_Work order:_ Using the entries that follow, collect the lines where the word "difficile" appears.

_Dataset records:_
Clostridioides difficile 630_GCF_000009205.2.seed (wupeng1998/PEAR): ubiquinol-8 biosynthesis (eukaryotic)
Organism: Clostridioides difficile 630
3 reactions.
The model file names no subsystems; reactions are grouped by the subsystem or pathway that their identifiers have in BiGG, VMH, KEGG or MetaCyc.

1. RXN-9277 (rxn25474_c0), EC 1.14.13.-
   NADPH + O2 + H+ + 3-Octaprenyl-4-hydroxybenzoate => 3,4-dihydroxy-5-all-trans-octaprenylbenzoate + H2O + NADP  (cytosol)

2. 3-octaprenyl-4,5-dihydroxybenzoate methyltransferase (rxn22114_c0), EC 2.1.1.114
   S-Adenosyl-L-methionine + 3,4-dihydroxy-5-all-trans-octaprenylbenzoate => S-Adenosyl-homocysteine + H+ + 3-(3,7,11,15,19,23-octamethyltetracosa-2,6,10,14,18,22-hexaenyl) -4-hydroxy-5-methoxy-benzoic acid  (cytosol)

3. RXN-9283 (rxn25479_c0), EC 4.1.1.-
   3-(3,7,11,15,19,23-octamethyltetracosa-2,6,10,14,18,22-hexaenyl) -4-hydroxy-5-methoxy-benzoic acid + H+ => CO2 + 2-Octaprenyl-6-methoxyphenol  (cytosol)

_Expected output:_
Clostridioides difficile 630_GCF_000009205.2.seed (wupeng1998/PEAR): ubiquinol-8 biosynthesis (eukaryotic)
Organism: Clostridioides difficile 630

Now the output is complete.